◆ **BRIEF**: From the records, report how many lines hold the word "dependent", with the number as the sole reply.

>>>>>

Sugar Acid Degradation (MetaCyc pathway class)

ModelSEED biochemistry holds 74 reactions in this class.

Broader classes: Sugar Derivative Degradation; Carboxylate Degradation; Secondary Metabolite Degradation; Degradation/Utilization/Assimilation

Narrower classes: D-Galactarate Degradation; D-Galacturonate Degradation; D-Glucarate Degradation; D-Glucuronate Degradation

Pathways whose reactions all fall in this class (22):
- β-D-glucuronide and D-glucuronate degradation (4 reactions)
- D-fructuronate degradation (4 reactions)
- D-galactarate degradation I (6 reactions)
- D-galactarate degradation II (3 reactions)
- D-galactonate degradation (4 reactions)
- D-galacturonate degradation I (5 reactions)
- D-galacturonate degradation II (6 reactions)
- D-galacturonate degradation III (4 reactions)
- D-glucarate degradation I (7 reactions)
- D-glucarate degradation II (4 reactions)
- D-gluconate degradation (1 reactions)
- D-glucuronate degradation I (7 reactions)
- D-glucuronate degradation II (7 reactions)
- glucose degradation (oxidative) (11 reactions)
- ketogluconate metabolism (13 reactions)
- L-galactonate degradation (1 reactions)
- L-gulonate degradation (1 reactions)
- L-idonate degradation (8 reactions)
- L-lyxonate degradation (4 reactions)
- superpathway of β-D-glucuronosides degradation (8 reactions)
- superpathway of D-glucarate and D-galactarate degradation (8 reactions)
- superpathway of hexuronide and hexuronate degradation (11 reactions)
Complex: Ragulator-Rag complex
Species: Homo sapiens
Database: CORUM
Description: Ragulator has nucleotide exchange activity toward RagA and RagB and interacts with the Rag heterodimers in an amino acid- and v-ATPase-dependent fashion.
Synonyms: Ragulator-Rag complex, expanded
Functions: lysosomal membrane; cellular response to amino acid stimulus; positive regulation of TORC1 signaling
Disease: Mutations in LAMTOR2 (p14) causes a pronounced growth defect in humans. (PMID:17195838)
Cell line: HEK-293T cells
Purification: anti tag coimmunoprecipitation
Reference: PMID 22980980

Subunits (7):
- LAMTOR1 (late endosomal/lysosomal adaptor, MAPK and MTOR activator 1): Ragulator complex protein LAMTOR1
- LAMTOR2 (late endosomal/lysosomal adaptor, MAPK and MTOR activator 2): Ragulator complex protein LAMTOR2
- LAMTOR3 (late endosomal/lysosomal adaptor, MAPK and MTOR activator 3): Ragulator complex protein LAMTOR3
- LAMTOR4 (late endosomal/lysosomal adaptor, MAPK and MTOR activator 4): Ragulator complex protein LAMTOR4
- LAMTOR5 (late endosomal/lysosomal adaptor, MAPK and MTOR activator 5): Ragulator complex protein LAMTOR5
- RRAGA (Ras related GTP binding A): Ras-related GTP-binding protein A
- RRAGC (Ras related GTP binding C): Ras-related GTP-binding protein C
Klf4 (Kruppel-like transcription factor 4 (gut))
Mus musculus, TRRUST v2

Content: regulatory links found by sentence-based text mining and checked by hand

Activated targets (10):
- Cebpb (CCAAT/enhancer binding protein beta): PMID 18396140
- Tsix (X (inactive)-specific transcript, opposite strand): PMID 21085182
- Dmp1 (dentin matrix protein 1): PMID 23558921, 23430263
- Agrp (agouti related neuropeptide): PMID 20980461
- Bglap2 (bone gamma-carboxyglutamate protein 2): PMID 22206865
- Rlim (ring finger protein, LIM domain interacting): PMID 11013082
- Cdkn2b (cyclin dependent kinase inhibitor 2B): PMID 21746878
- Cdh1 (cadherin 1): PMID 21746878
- Lefty1 (left right determination factor 1): PMID 16954384, 24161396
- Ccnd2 (cyclin D2): PMID 17878366

Repressed targets (2):
- Serpine1 (serine (or cysteine) peptidase inhibitor, clade E, member 1): PMID 16169848
- Snai2 (snail family zinc finger 2): PMID 22937066

Targets, direction not stated (7):
- Dspp (dentin sialophosphoprotein): PMID 23430263
- Muc5ac (mucin 5, subtypes A and C, tracheobronchial/gastric): PMID 23293291
- Nanog (Nanog homeobox): PMID 19816951, 20071344
- Nos2 (nitric oxide synthase 2, inducible): PMID 16169848, 20946687
- Ptgs2 (prostaglandin-endoperoxide synthase 2): PMID 20946687
- Slurp1 (secreted Ly6/Plaur domain containing 1): PMID 23139280
- Sprr2a1 (small proline-rich protein 2A1): PMID 10431239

<<<<<

◆ **THE COMPLETED TASK**: 2